Parse the entire String as an Integer using Integer.parseInt() or Long.parseLong() . Based on appropriate size.
You can add each digit by using the following 2 operators -> / and %.
You will also need a while loop.
Note : This approach fails for very large numbers or if the number starts with 0. You can indeed do it using charAt() + some other string methodd.
public class Simple {
public static void main(String `args`[]){
String str = "123456789";
Integer total = 0;
for (Character eachNumber : str.toCharArray()) {
total += Integer.parseInt(eachNumber.toString());
}
System.out.println(total);
}
}
A short way in Java 8:
String s = "123312351863";
int sum = s.chars().map(Character::getNumericValue).sum();
Try like this:
int res = 0;
String s= "123312351863";
for (int i = 0; i < s.length(); i++)
{
String str= ""+s.charAt(i);
int b = Integer.parseInt(str);
res = res + b;
}
System.out.println(res);
You can first split the string to single characters using String.split("") (note it will give an empty string at the beginning for prior to java8 versions)
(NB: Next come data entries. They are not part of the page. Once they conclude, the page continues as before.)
Biosynthesis of various siderophores - Gordonia jinghuaiqii
KEGG pathway gji00975
Organism: Gordonia jinghuaiqii (Prokaryotes > Bacteria > Actinomycetota > Gordonia)
Class: Metabolism > Biosynthesis of other secondary metabolites

## Reactions
Links L-Aspartate 4-semialdehyde and L-2,4-Diaminobutanoate. L-Glutamate + L-Aspartate 4-semialdehyde <=> 2-Oxoglutarate + L-2,4-Diaminobutanoate (R06977, EC 2.6.1.76). Catalysed by diaminobutyrate-2-oxoglutarate transaminase: ectB (H1R19_09935).
Links L-2,4-Diaminobutanoate and 1,3-Diaminopropane. L-2,4-Diaminobutanoate <=> 1,3-Diaminopropane + CO2 (R07650, EC 4.1.1.86). Catalysed by L-2,4-diaminobutyrate decarboxylase: H1R19_02625.
Cadaverine + FADH2 + Oxygen <=> N-Hydroxycadaverine + FAD + H2O (R13598, EC 1.14.13.-). Catalysed by putrescine/cadaverine/1,3-diaminopropane N-hydroxylase: H1R19_02620.
Ligand: calca
Organism: Danio rerio

Receptors in cell-cell communication lists:
- calcr: listed by CellChatDB, ConnectomeDB2025; CALCR signalling; secreted signaling; KEGG: mmu04080; inferred from the human pair; PMID 10342886, 11023820, 11033437, 12565884, 16531504, 7588285, 9487987, 15692146
- calcrla (Calcitonin gene-related peptide type 1 receptor): listed by ConnectomeDB2025; inferred from the human pair; PMID 12234182, 14668209, 8626685, 9620797
- calcrlb: listed by CellChatDB; CALCR signalling; secreted signaling; KEGG: mmu04080
- crcp: listed by ConnectomeDB2025; inferred from the human pair; PMID 22315449
- ramp1: listed by ConnectomeDB2025; inferred from the human pair; PMID 11023820, 12234182, 12565884, 14722252, 15692146, 16531504, 18599553, 26125036, 30139742, 9620797
- ramp2: listed by ConnectomeDB2025; inferred from the human pair; PMID 16531504
Target: Serpina1c
Organism: Mus musculus (translated from human by orthology)
Evidence: text mining, prediction, high-throughput screens or automatic expansion of pathway diagrams; not curated as such by hand
Identifier: A0A0R4J0X5

Text-mined or predicted regulation:
Sp1 represses transcription of Serpina1c [ENCODE-distal, ExTRI, GEREDB, RegNetwork, TRED, DoRothEA confidence D; PMID 11481261, 11967987, 19758310, 8557630, 9545340]
Hnf1b (Hepatocyte nuclear factor 1-beta) induces transcription of Serpina1c [ExTRI; PMID 10330009, 3263567]
Nfe2l2 (Nuclear factor erythroid 2-related factor 2) induces transcription of Serpina1c [ExTRI; PMID 12023900, 19282378]
Klf6 represses transcription of Serpina1c [ExTRI, GEREDB; PMID 16431954]
Nkrf (NF-kappa-B-repressing factor) induces transcription of Serpina1c [ExTRI; PMID 19282378]
Onecut1 (Hepatocyte nuclear factor 6) induces transcription of Serpina1c [ExTRI; PMID 17526725]
Tbx15 (T-box transcription factor TBX15) induces transcription of Serpina1c [ExTRI; PMID 2835657]
Transcription factors without a cited paper, each regulates transcription of Serpina1c: Atf3, Atf4, Cebpd, Etv4, Mybl2, Nr2f6 [ReMap, DoRothEA confidence D]; Cebpa, E2f1, Egr1, Tfap2c [PAZAR, DoRothEA confidence D]; Cebpb, E2f6, Fosl2, Gata2, Hdac2, Hey1, Jun, Jund, Maff, Mafk, Myc, Rad21, Rxra, Sin3a, Tal1, Tbp, Tcf12, Usf1 [ENCODE-distal]; Ctcf [ENCODE-distal, PAZAR, DoRothEA confidence D]; Ep300, Foxa2, Tcf4 [ENCODE-distal, ENCODE-proximal]; Esr1 [ENCODE-proximal, PAZAR, DoRothEA confidence D]; Foxa1 [ENCODE-distal, ENCODE-proximal, PAZAR, DoRothEA confidence D]; Sox13 [JASPAR, ReMap, DoRothEA confidence C]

Then, iterate the String[], parse each number to int, and sum them
You can split the string by "" , then convert each string to Integer and sum the numbers. E.g. in java 8
System.out.println(Stream.of(s).map(x -> x.split("")).flatMap(Arrays::stream).mapToInt(Integer::parseInt).sum());
Output
38
You can also do
Iterate over the charaters of string using loop and chatAt().
Convert the character to int values using Character.getNumericValue(yourChar).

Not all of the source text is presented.